Social Proof on
An obvious way to apply social proof on LinkedIn is to have recommendations on your LinkedIn profile, preferably from clients. There is little point in asking your colleagues to do this, as recommendations from clients are much more credible. If you do not work directly with clients, you could ask a manager to write a recommendation for you.
If you have successfully completed a project and the client indicates that they are extremely phone number database atisfied with your service, then that is the moment to ask your client to write a recommendation for you on LinkedIn. The more recommendations, the greater the social proof. Social proof works best here when visitors to your profile recognize themselves in the people from whom the recommendations come. In other words, a marketing manager, for example, is most easily convinced
A by the recommendations of other marketing managers
Did you post a LinkedIn post that received a lot of likes and comments? Other LinkedIn users will be more likely to stop and read your post when scrolling through their timeline. A post that receives so many comments must be worth reading or watching. There is a snowball effect: the more comments, the more readers, and the more readers, the more comments.

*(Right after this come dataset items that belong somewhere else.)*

One subsystem of KBase model GCF_000827125.1, a genome-scale metabolic model of Geoalkalibacter subterraneus: 6 reactions and 8 genes.
The model file names no subsystems; reactions are grouped by the subsystem or pathway that their identifiers have in BiGG, VMH, KEGG or MetaCyc.

reaction | equation | compartment | EC | gene rule | PMID
dTTP:alpha-D-glucose-1-phosphate thymidylyltransferase | Glucose-1-phosphate + TTP ⇌ PPi + dTDPglucose | cytosol | 2.7.7.24 | GSUB_RS08205 and GSUB_RS00780 | -
dTDPglucose 4,6-hydro-lyase | dTDPglucose → H2O + dTDP-4-oxo-6-deoxy-D-glucose | cytosol | 4.2.1.46 | GSUB_RS08195 and GSUB_RS15430 | -
dTDP-4-dehydro-6-deoxy-D-glucose 3,5-epimerase | dTDP-4-oxo-6-deoxy-D-glucose ⇌ dTDP-4-oxo-L-rhamnose | cytosol | 5.1.3.13 | GSUB_RS08210 | -
dTDP-6-deoxy-L-mannose:NADP+ 4-oxidoreductase | NADP + dTDP-rhamnose ⇌ NADPH + H+ + dTDP-4-oxo-L-rhamnose | cytosol | 1.1.1.133 | GSUB_RS08200 | -
1D-myo-Inositol 3-phosphate phosphohydrolase | H2O + Inositol 3-phosphate → Phosphate + L-Inositol | cytosol | 3.1.3.25 | GSUB_RS05900 | -
ATP:D-glucose 6-phosphotransferase | ATP + D-Glucose ⇌ ADP + H+ + D-glucose-6-phosphate | cytosol | 2.7.1.1, 2.7.1.2 | GSUB_RS06770 | -

Genes: GSUB_RS08210, GSUB_RS08195, GSUB_RS15430, GSUB_RS08205, GSUB_RS00780, GSUB_RS05900, GSUB_RS06770, GSUB_RS08200

Subsystem: Streptomycin biosynthesis
107. Porphobilinogen synthase, EC 4.2.1.24
   2 5-Amino-4-oxopentanoate => H+ + 2 H2O + Porphobilinogen  (cytosol)
   Genes: WP_029545757.1

108. Hydroxymethylbilane synthase, EC 4.3.1.8
   H2O + 4 Porphobilinogen => Hydroxymethylbilane + 4 Ammonium  (cytosol)
   Genes: WP_029545760.1

109. Uroporphyrinogen-III synthase, EC 4.2.1.75
   Hydroxymethylbilane => H2O + Uroporphyrinogen III  (cytosol)
   Genes: WP_029545759.1

110. Uroporphyrinogen methyltransferase, EC 2.1.1.107
   2 S-Adenosyl-L-methionine + Uroporphyrinogen III => 2 S-Adenosyl-L-homocysteine + Dihydrosirohydrochlorin + H+  (cytosol)
   Genes: WP_029545759.1

111. Sirohydrochlorin dehydrogenase (NAD), EC 1.3.1.76
   Dihydrosirohydrochlorin + NAD+ => H+ + NADH + Sirohydrochlorin  (cytosol)
   Genes: WP_029545764.1

112. Sirohydrochlorin ferrochelatase, EC 4.99.1.4
   Fe2+ + Sirohydrochlorin => 3 H+ + Siroheme  (cytosol)
   Genes: WP_029545764.1

113. Uroporphyrinogen decarboxylase (uroporphyrinogen III), EC 4.1.1.37
   4 H+ + Uroporphyrinogen III => 4 CO2 + Coproporphyrinogen III  (cytosol)

114. Glutamyl-tRNA reductase, EC 1.2.1.70
   L-Glutamyl-tRNA(Glu) + H+ + NADPH => L-Glutamate 1-semialdehyde + NADP+ + TRNA (Glu)  (cytosol)
   Genes: WP_029545762.1

115. Glutamyl-tRNA synthetase, EC 6.1.1.24
   ATP + L-Glutamate + TRNA (Glu) => AMP + L-Glutamyl-tRNA(Glu) + Diphosphate  (cytosol)
   Genes: WP_029541031.1

116. Pyridoxine 5-phosphate phosphatase, EC 3.1.3.74
   H2O + Pyridoxine 5'-phosphate => Phosphate + Pyridoxine  (cytosol)
   Genes: WP_029542572.1 or WP_029542688.1

117. Pyridoxine kinase, EC 2.7.1.35
   ATP + Pyridoxine => ADP + H+ + Pyridoxine 5'-phosphate  (cytosol)
   Genes: WP_029541249.1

Example in your content creation
95% of our customers are fans of this red wine
80% of our tickets are already booked by startups
(Psstt.. the difference between influencing and misleading is small. Of course you have to tell the truth. Then it clean email is influencing. If you lie with numbers then we speak of misleading).
4. Sympathy
People are more likely to say yes to someone they find sympathetic and nice. As soon as you are liked seller tricks that buyers need to know you increase the likeability factor enormously. But why do you actually find someone sympathetic?